-------- Data
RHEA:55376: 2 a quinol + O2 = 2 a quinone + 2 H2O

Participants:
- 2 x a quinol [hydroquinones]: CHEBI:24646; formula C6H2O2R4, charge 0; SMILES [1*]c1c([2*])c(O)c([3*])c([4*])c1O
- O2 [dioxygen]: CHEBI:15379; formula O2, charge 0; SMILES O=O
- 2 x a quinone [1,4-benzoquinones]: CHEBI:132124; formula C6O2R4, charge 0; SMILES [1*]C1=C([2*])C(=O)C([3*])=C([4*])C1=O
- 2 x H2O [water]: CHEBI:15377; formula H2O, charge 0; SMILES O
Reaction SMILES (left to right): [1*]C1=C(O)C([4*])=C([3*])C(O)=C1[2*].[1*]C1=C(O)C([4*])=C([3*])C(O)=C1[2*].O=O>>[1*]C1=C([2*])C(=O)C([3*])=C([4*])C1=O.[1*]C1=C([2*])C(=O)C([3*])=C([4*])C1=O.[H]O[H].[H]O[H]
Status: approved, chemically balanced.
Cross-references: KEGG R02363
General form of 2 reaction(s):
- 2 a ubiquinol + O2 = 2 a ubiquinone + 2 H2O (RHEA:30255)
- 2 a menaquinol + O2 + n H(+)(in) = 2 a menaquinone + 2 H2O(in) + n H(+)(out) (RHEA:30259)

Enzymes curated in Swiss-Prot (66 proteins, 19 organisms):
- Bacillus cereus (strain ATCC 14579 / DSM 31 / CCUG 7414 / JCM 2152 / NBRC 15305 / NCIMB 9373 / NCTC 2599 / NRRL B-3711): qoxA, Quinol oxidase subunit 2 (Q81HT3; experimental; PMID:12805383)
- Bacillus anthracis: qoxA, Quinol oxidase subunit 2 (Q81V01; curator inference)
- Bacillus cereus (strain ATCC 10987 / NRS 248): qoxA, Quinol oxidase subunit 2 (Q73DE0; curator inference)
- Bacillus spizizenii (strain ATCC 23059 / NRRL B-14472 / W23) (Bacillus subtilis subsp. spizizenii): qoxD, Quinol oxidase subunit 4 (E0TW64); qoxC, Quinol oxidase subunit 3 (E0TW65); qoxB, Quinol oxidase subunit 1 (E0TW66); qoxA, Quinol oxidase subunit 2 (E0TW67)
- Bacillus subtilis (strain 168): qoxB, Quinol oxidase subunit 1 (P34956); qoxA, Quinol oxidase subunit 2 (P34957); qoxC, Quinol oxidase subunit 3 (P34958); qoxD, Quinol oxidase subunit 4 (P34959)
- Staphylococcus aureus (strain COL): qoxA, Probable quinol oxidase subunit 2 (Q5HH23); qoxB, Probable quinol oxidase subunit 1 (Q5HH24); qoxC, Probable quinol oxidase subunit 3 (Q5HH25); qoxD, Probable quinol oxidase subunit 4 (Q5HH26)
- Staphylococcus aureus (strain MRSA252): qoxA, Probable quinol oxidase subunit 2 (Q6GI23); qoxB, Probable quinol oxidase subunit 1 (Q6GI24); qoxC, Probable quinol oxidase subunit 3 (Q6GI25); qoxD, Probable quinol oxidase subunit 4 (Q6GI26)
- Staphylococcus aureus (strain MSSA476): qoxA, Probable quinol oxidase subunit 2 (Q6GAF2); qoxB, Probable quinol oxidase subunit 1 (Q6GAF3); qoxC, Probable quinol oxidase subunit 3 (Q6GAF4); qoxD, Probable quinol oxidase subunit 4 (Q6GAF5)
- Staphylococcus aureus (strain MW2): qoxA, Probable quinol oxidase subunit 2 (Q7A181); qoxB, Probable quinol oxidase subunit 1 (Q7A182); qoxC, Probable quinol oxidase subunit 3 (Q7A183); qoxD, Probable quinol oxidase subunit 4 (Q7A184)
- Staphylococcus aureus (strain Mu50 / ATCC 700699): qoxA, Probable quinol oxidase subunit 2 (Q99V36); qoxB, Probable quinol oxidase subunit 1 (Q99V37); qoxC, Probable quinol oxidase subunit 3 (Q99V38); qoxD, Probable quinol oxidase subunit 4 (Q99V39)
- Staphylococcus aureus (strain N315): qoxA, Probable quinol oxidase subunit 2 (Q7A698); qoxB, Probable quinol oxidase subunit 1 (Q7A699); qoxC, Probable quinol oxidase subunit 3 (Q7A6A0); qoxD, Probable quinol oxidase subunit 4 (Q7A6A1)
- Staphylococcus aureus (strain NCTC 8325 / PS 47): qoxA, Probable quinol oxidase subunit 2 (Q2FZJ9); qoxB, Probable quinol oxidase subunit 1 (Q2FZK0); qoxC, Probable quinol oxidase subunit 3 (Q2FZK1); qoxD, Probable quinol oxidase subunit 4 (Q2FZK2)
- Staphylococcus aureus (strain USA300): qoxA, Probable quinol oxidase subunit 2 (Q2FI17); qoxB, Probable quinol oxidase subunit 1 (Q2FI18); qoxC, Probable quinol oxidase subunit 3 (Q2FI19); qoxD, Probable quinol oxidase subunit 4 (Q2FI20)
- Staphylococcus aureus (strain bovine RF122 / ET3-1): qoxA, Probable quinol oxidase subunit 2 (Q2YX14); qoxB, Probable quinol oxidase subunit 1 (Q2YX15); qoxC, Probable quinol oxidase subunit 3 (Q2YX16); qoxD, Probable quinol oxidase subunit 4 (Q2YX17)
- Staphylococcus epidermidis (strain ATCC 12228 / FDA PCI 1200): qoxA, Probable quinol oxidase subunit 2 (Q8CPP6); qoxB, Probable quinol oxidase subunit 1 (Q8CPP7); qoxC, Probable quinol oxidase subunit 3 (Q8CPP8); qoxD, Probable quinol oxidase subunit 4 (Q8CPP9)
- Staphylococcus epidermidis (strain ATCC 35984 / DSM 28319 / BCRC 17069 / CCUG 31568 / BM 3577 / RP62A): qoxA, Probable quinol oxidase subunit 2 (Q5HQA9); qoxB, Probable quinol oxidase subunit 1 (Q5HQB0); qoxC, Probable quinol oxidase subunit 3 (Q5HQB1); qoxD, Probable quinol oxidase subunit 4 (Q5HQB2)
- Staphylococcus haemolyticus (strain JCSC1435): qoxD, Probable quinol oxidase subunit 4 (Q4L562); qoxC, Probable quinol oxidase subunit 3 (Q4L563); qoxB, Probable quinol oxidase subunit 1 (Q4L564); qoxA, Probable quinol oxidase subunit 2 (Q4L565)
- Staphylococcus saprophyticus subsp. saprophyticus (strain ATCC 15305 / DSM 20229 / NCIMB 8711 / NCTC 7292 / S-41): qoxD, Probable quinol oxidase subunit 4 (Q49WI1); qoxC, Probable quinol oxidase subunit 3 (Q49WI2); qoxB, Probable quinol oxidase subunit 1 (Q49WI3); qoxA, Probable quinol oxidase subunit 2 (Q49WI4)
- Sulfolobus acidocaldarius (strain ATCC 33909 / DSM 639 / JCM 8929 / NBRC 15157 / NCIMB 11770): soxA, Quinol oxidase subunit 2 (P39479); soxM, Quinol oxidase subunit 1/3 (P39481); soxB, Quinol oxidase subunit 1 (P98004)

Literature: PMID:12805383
----------------
> _Your instructions_
Find the line with "- 2 a menaquinol" in the material above. Reproduce it and each line after it up to and including the line with "- Bacillus spizizenii".

> _Response box_
- 2 a menaquinol + O2 + n H(+)(in) = 2 a menaquinone + 2 H2O(in) + n H(+)(out) (RHEA:30259)

Enzymes curated in Swiss-Prot (66 proteins, 19 organisms):
- Bacillus cereus (strain ATCC 14579 / DSM 31 / CCUG 7414 / JCM 2152 / NBRC 15305 / NCIMB 9373 / NCTC 2599 / NRRL B-3711): qoxA, Quinol oxidase subunit 2 (Q81HT3; experimental; PMID:12805383)
- Bacillus anthracis: qoxA, Quinol oxidase subunit 2 (Q81V01; curator inference)
- Bacillus cereus (strain ATCC 10987 / NRS 248): qoxA, Quinol oxidase subunit 2 (Q73DE0; curator inference)
- Bacillus spizizenii (strain ATCC 23059 / NRRL B-14472 / W23) (Bacillus subtilis subsp. spizizenii): qoxD, Quinol oxidase subunit 4 (E0TW64); qoxC, Quinol oxidase subunit 3 (E0TW65); qoxB, Quinol oxidase subunit 1 (E0TW66); qoxA, Quinol oxidase subunit 2 (E0TW67)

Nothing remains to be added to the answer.